ONE FOR MY SON

Sometimes, in the midst of my frantic efforts to meet my financial commitments - particularly, my mortgage payments - I get this thought:

How nice it would have been, had my dad left behind a house, some property, for me, his son, before he died! How peacefully I could have spent 'all that energy', and money, for more 'productive' purposes! How well we all - myself, my wife and my only son - could have 'enjoyed' our life today!

But, then, it is just a passing thought. My father, a simple village man, did whatever he could, for his five sons, and went. I do admit that the struggle to meet my financial deadlines, often, bogs me down. I do wish I had it all provided ready for me, so that I would have to struggle less, lead a smoother life.

When that thought - soaked with self-pity - passes, I hear a loud voice inside me:

"Thank God, he did not leave behind the 'pot of gold' for you. You would have failed to discover the gold within you!"

I seriously feel, that is true!

Today, I have only one son. Like my dad did, I too am trying my best to give him a good start. Luckily, he doesn't have to earn money to pay his school or tuition fees. Many other children have to. Luckily, he doesn't have to go walking to his school; he goes and comes by the auto ... Many have to go walking for miles.
Luckily, there is a roof over his head, enough food on his plate, enough entertainment, good clothes, good school. He does not have to feel embarrassed about all these things. Many children have to.

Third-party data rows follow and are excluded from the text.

Organism: Homo sapiens
Source: miEAA, miRPathDB GO Biological process mature

microRNAs (6):
hsa-miR-210-3p, hsa-miR-214-3p, hsa-miR-29a-3p, hsa-miR-29b-3p, hsa-miR-300, hsa-miR-381-3p

microRNA set: cranial suture morphogenesis
GO term: regulation of intrinsic apoptotic signaling pathway
Species: Sus scrofa
Database: Gene Ontology annotations
Description: Any process that modulates the frequency, rate or extent of intrinsic apoptotic signaling pathway.
Identifier: GO:2001242
Synonyms: regulation of intrinsic apoptotic pathway; regulation of intrinsic apoptotic signalling pathway; regulation of mitochondrial-mediated apoptotic pathway
Parent terms: is a regulation of intracellular signal transduction; is a regulation of apoptotic signaling pathway
Regulates: regulates intrinsic apoptotic signaling pathway
Child terms with annotated genes: regulation of oxidative stress-induced intrinsic apoptotic signaling pathway (22); regulation of intrinsic apoptotic signaling pathway in response to osmotic stress (2); regulation of intrinsic apoptotic signaling pathway in response to DNA damage (19); regulation of endoplasmic reticulum stress-induced intrinsic apoptotic signaling pathway (14); regulation of intrinsic apoptotic signaling pathway by p53 class mediator (12); regulation of hypoxia-induced intrinsic apoptotic signaling pathway (2); regulation of nitrosative stress-induced intrinsic apoptotic signaling pathway (1); negative regulation of intrinsic apoptotic signaling pathway (54); positive regulation of intrinsic apoptotic signaling pathway (28)
Aspect: biological process
Evidence codes: IBA biological aspect of ancestor; IEA electronic annotation

Genes annotated directly (3):
- CYLD (CYLD lysine 63 deubiquitinase): involved in, IBA; IEA
- PTPMT1 (protein tyrosine phosphatase mitochondrial 1): involved in, IEA
- STYXL1 (serine/threonine/tyrosine interacting like 1): involved in, IEA

Further genes annotated to more specific terms (85):
ACKR3, ATAD5, ATF4, BAX, BBC3, BCAP31, BCL2L1, BCL2L12, BCLAF1, BECN1, BID, BOK, CCAR2, CD44, CD74, CDKN2D, CLU, CREB3, CTNNB1, CXCL12, DDIAS, DDX3X, DNAJA1, EIF2AK3, EPO,
ERP29, FBXW7, FIS1, FZD1, G2E3, GSDME, HERPUD1, HIF1A, HSPB1, HYOU1, IL10, KDM1A, KDSR, LCK, LRRK2, MARCHF7, MDM2, MIF, MMP9, MSX1, MYC, NACC2, NCK1, NFE2L2, NKX3-1,
NME5, NONO, NUPR1, P4HB, PARL, PINK1, PLAUR, PPIA, PRKN, PTGS2, PTPN1, RACK1, RNF183, RPL26, S100A8, SELENOS, SFPQ, SIAH1, SNAI1, SNAI2, SOD1, SOD2, SRC, SYVN1, TMBIM6,
TMEM161A, TP53, TP53BP1, TREM2, TRIM32, UBQLN1, URI1, VNN1, WNT1, XBP1
SARC9371
Homo sapiens, Harmonizome dataset COSMIC Cell Line Gene Mutation Profiles

cell line derived from -666 (Catalogue of Somatic Mutations In Cancer)

Set type: cell line
Association: gene-cell line associations by mutation of gene in cell line
Measurement: gene mutation by data aggregation

Genes (3070):
A2M, A2ML1, AATF, ABCA1, ABCA10, ABCA12, ABCA13, ABCA2, ABCA4, ABCA9, ABCB1, ABCB11, ABCB5, ABCB6, ABCC10, ABCC11, ABCC6, ABCC9, ABCD4, ABCG5, ABHD16B, ABLIM1, ABLIM2, ACACA, ACACB,
ACAD11, ACADM, ACD, ACE, ACHE, ACIN1, ACKR1, ACKR3, ACLY, ACMSD, ACO1, ACOT12, ACOT7, ACOX2, ACRBP, ACSL5, ACSM1, ACSM2A, ACSM2B, ACSM5, ACSS2, ACSS3, ACTA1, ACTL7B, ACTN2,
ACTN4, ACTR8, ACTRT1, ACVR1, ACVR1B, ADAM15, ADAM18, ADAM19, ADAM2, ADAM20, ADAM21, ADAM23, ADAM28, ADAM29, ADAM7, ADAMDEC1, ADAMTS10, ADAMTS12, ADAMTS13, ADAMTS18, ADAMTS2, ADAMTS20, ADAMTS5, ADAMTS9, ADAMTSL1,
ADAP2, ADARB1, ADARB2, ADCY1, ADCY5, ADCY8, ADD2, ADD3, ADGB, ADGRA3, ADGRB1, ADGRB2, ADGRD2, ADGRE1, ADGRE2, ADGRF1, ADGRF3, ADGRL1, ADGRL2, ADGRL3, ADGRV1, ADH1A, ADIPOR1, ADNP2, ADSS1,
AEBP1, AFAP1L1, AFAP1L2, AFDN, AFF3, AGAP1, AGBL1, AGFG1, AGMO, AGO2, AGO4, AGPS, AGR3, AGXT2, AHDC1, AHNAK, AHNAK2, AHRR, AIF1, AK7, AK9, AKAP13, AKAP6, AKAP8, AKR1B10,
AKR1C4, AKR1C8, AKT1, ALDH18A1, ALDH1A1, ALDH1B1, ALDH1L1, ALDH4A1, ALDH6A1, ALDH9A1, ALDOB, ALG1, ALG10B, ALG8, ALK, ALKBH3, ALMS1, ALOX15, ALOX15B, ALOXE3, ALPG, ALPK1, ALPL, ALPP, ALS2,
AMACR, AMER1, AMER3, AMIGO2, AMOTL2, AMPH, AMZ1, ANGPT1, ANGPT2, ANGPTL5, ANK1, ANK3, ANKEF1, ANKFN1, ANKIB1, ANKK1, ANKMY2, ANKRD13C, ANKRD18A, ANKRD18B, ANKRD24, ANKRD30A, ANKRD30B, ANKRD52, ANKS1B,
ANO1, ANO10, ANO3, ANO9, ANXA13, AOC2, AOX1, AP2B1, AP4E1, APAF1, APBA1, APBA2, APBB1IP, APC, APC2, APMAP, APOB, APOBEC4, APOBR, APOH, ARAP2, ARFGEF1, ARFGEF3, ARG2, ARGLU1,
ARHGAP15, ARHGAP21, ARHGAP22, ARHGAP28, ARHGAP29, ARHGAP39, ARHGAP4, ARHGAP40, ARHGAP44, ARHGAP5, ARHGAP6, ARHGEF10L, ARHGEF15, ARHGEF17, ARHGEF2, ARHGEF26, ARHGEF33, ARHGEF9, ARID1A, ARID1B, ARID4A, ARMC5, ARMCX2, ARNT2, ARPP21,
ARRDC2, ARVCF, ASAP2, ASB15, ASB6, ASB8, ASH1L, ASH2L, ASIC2, ASIC5, ASL, ASPHD1, ASPM, ASTL, ASTN1, ASTN2, ASXL1, ASXL3, ASZ1, ATCAY, ATF6B, ATG14, ATG2A, ATG2B, ATM,
ATOSA, ATP10B, ATP10D, ATP12A, ATP13A3, ATP1A3, ATP2A1, ATP2A3, ATP8A2, ATP8B2, ATP8B4, ATP9A, ATR, ATRIP, ATXN7, ATXN7L1, ATXN7L2, AUH, AVL9, AVPR1B, B3GALT5, B3GLCT, B3GNT3, B4GALNT3, B9D1,
B9D2, BAAT, BACE2, BACH2, BAG3, BAG4, BAIAP2L1, BAIAP3, BANK1, BAZ1A, BAZ1B, BAZ2B, BBX, BCAM, BCAS4, BCL11B, BCL2L12, BCL9, BCLAF1, BCO1, BCO2, BDKRB2, BECN1, BEND2, BEND4,
BEST3, BGN, BICRA, BIRC6, BIRC8, BLM, BLNK, BLTP2, BLTP3B, BMP1, BMP4, BMP5, BMPER, BMS1, BMX, BNC1, BNIP2, BNIP3L, BPIFA1, BPTF, BRAP, BRAT1, BRD10, BRD9, BRDT,
BRICD5, BRINP2, BRINP3, BRIP1, BRMS1, BROX, BRPF1, BRSK2, BRWD3, BSCL2, BSDC1, BSN, BSX, BTC, BTK, BUB1, C1QC, C1QTNF12, C1QTNF2, C1QTNF9, C1QTNF9B, C1R, C2CD3, C5, C6,
C7, CA10, CA7, CA8, CA9, CABS1, CACNA1A, CACNA1B, CACNA1C, CACNA1E, CACNA1G, CACNA1I, CACNA1S, CACNA2D2, CACNA2D4, CACNB2, CACNB4, CACNG4, CAD, CADPS2, CALCR, CALM2, CALML6, CAMK2B, CAMKK2,
CAMTA1, CAPN13, CAPN2, CAPS2, CARD11, CARM1, CARMIL3, CASP2, CASP9, CASTOR1, CATSPER1, CATSPER4, CATSPERB, CATSPERD, CATSPERG, CATSPERT, CBL, CBLB, CBR3, CBX2, CCDC116, CCDC141, CCDC15, CCDC150, CCDC152,
CCDC158, CCDC18, CCDC180, CCDC27, CCDC40, CCDC61, CCDC63, CCDC74A, CCDC83, CCDC85A, CCDC88B, CCDC88C, CCDC89, CCNB2, CCNDBP1, CCNL2, CCR3, CCR5, CCSER2, CCT8L2, CD163, CD163L1, CD19, CD1E, CD2,
CD226, CD244, CD248, CD300C, CD300LD, CD5L, CD70, CD79A, CD84, CDAN1, CDC25B, CDC42BPA, CDC42BPB, CDC42EP3, CDC7, CDCA7L, CDCP1, CDH11, CDH13, CDH17, CDH18, CDH19, CDH20, CDH23, CDH24,
CDH4, CDH6, CDH8, CDH9, CDHR1, CDHR3, CDK5, CDKN2A, CDRT15, CEACAM16, CEACAM18, CEACAM21, CEACAM4, CEACAM6, CEACAM7, CEACAM8, CELF4, CELSR1, CENPE, CEP126, CEP128, CEP164, CEP170B, CEP250, CEP295,
CEP57, CEP76, CEP83, CEP95, CERCAM, CERS5, CES1, CETP, CFAP44, CFAP52, CFAP53, CFAP57, CFAP65, CFAP70, CFDP1, CFH, CFI, CGNL1, CHD4, CHD5, CHD7, CHD8, CHGB, CHMP3, CHRM2,
CHRNA10, CHRNA6, CHRNA7, CHRNB3, CHRNB4, CHRNG, CHST15, CHST9, CIB3, CIBAR2, CILK1, CKAP2, CKM, CLASP1, CLCNKA, CLDN1, CLDN25, CLEC12A, CLEC14A, CLIC1, CLIC5, CLIP1, CLN5, CLPP, CLPTM1L,
CLPX, CLSPN, CLU, CMA1, CMKLR1, CMYA5, CNBD1, CNGA1, CNGA4, CNGB1, CNOT1, CNTN1, CNTN4, CNTN5, CNTN6, CNTNAP1, CNTNAP2, CNTNAP3B, CNTNAP5, COBL, COL10A1, COL12A1, COL18A1, COL19A1, COL1A1,
COL22A1, COL24A1, COL2A1, COL3A1, COL4A1, COL4A4, COL4A5, COL4A6, COL5A1, COL5A2, COL6A3, COL6A5, COL7A1, COL8A1, COL9A2, COMMD8, COPA, COPS2, CORIN, CORO2A, COX11, COX18, COX20, CP, CPA6,
CPED1, CPLX4, CPO, CPSF6, CPVL, CPXM1, CR2, CRMA, CRMP1, CRNN, CRTC1, CRYBG1, CRYBG2, CRYGB, CRYZ, CSE1L, CSMD1, CSMD2, CSMD3, CSPG4, CSPP1, CSRNP1, CTCFL, CTH, CTNNA3,
CTNND2, CTRB2, CTSV, CTTNBP2, CUEDC1, CUTC, CUX1, CWC22, CWF19L2, CWH43, CXCL16, CXCR2, CYB5D2, CYB5R2, CYFIP1, CYFIP2, CYLC1, CYLC2, CYP11B1, CYP1A2, CYP21A2, CYP26A1, CYP2A6, CYP2A7, CYP2C18,
CYP2C8, CYP2C9, CYP2D6, CYP2E1, CYP2J2, CYP2S1, CYP3A4, CYP3A43, CYP4F12, CYP4F2, CYP4F3, CYP4X1, CYP4Z1, CYRIA, CYTIP, DAB1, DAB2IP, DAGLA, DAPK1, DAW1, DAXX, DBF4B, DBR1, DCAF12L1, DCAF15,
DCAF4L2, DCAF6, DCAF8L1, DCC, DCLK2, DCLK3, DCN, DCSTAMP, DCX, DDAH2, DDB1, DDX41, DDX51, DDX52, DDX56, DDX60, DEFB116, DEFB125, DENND2A, DENND3, DENND4A, DENND6A, DERL3, DEUP1, DGAT1,
DGCR2, DGCR8, DGKI, DHRS11, DHRS7B, DHRS7C, DHRS9, DHX34, DHX38, DHX40, DHX58, DIAPH2, DIP2A, DIP2B, DIS3, DISC1, DIXDC1, DLG2, DLG5, DLGAP3, DLGAP4, DLGAP5, DMBT1, DMD, DMKN,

But, then, that is how I see it. Does my 16-year-old son see it that way? Are his realities not different, today? Doesn't he mingle with so many 'well-off' kids in his school, who come and go by the chauffeur-driven cars, carry the trendy stuff? And, doesn't he wish for a 'better' life ... Yes, a 'better dad', in that sense?

I seriously feel, at times, he must be feeling so.

Because, I still do!

Aruna, my friend Vikram's wife, struggles extremely hard to ensure a decent life-style for their family. She was instrumental in they moving their family to a better suburb, in sending their only son to a better school, enroll him for half-a-dozen talent and skill enhancing classes. She was the one, single-handedly, made their second house, especially for their only son. And, she is a doting mother, and an extremely hard-working young woman.

Vikram is proud of his wife. What he could not do, his wife succeeded in doing.

Some days ago, I was with Vikram. We were talking about this subject. He shared with me an advice Aruna had received from one of her bosses, while she was running around for that second house. "Aruna, don't be desperate to achieve this goal," her boss had told her. "Remember, if your son is good - a suputr', he will not need it; if he isn't - if he is a kuputr, he doesn't deserve it."

I told Vikram, "Mohit (their only son) is a suputr; he may not need the house ... But, certainly, he deserves it."

It was my prayer.

Along with that prayer, I also pray, all these fortunate kids should spend some time in those tiny - all-in-one-room - houses, in which some of their schoolmates stay. Yes, that little one-room ... in which the Daddy, mummy, brother, sister,grand parents, uncles and aunts, and even God, stay. They have to see how these less fortunate kids value every toe-space in that room; how spic and span they keep their little shelters; how tastefully they decorate them on festive seasons. Yes, to see how they invite all their friends and relatives - feed them, offer them to stay ... There is still 'space' there!

And, these kids are proud of their parents, their legacy. So many of them, come up in life as extremely successful individuals, and they do wear a very healthy self-esteem around their hearts!

So, whenever that passing thought stares at me, I ask my self:

"Am I a 'suputr', or am I a 'kuputr' of my dad?"

I also ask:

"Is my only son a 'suputr' or is he a 'kuputr' ... of mine?"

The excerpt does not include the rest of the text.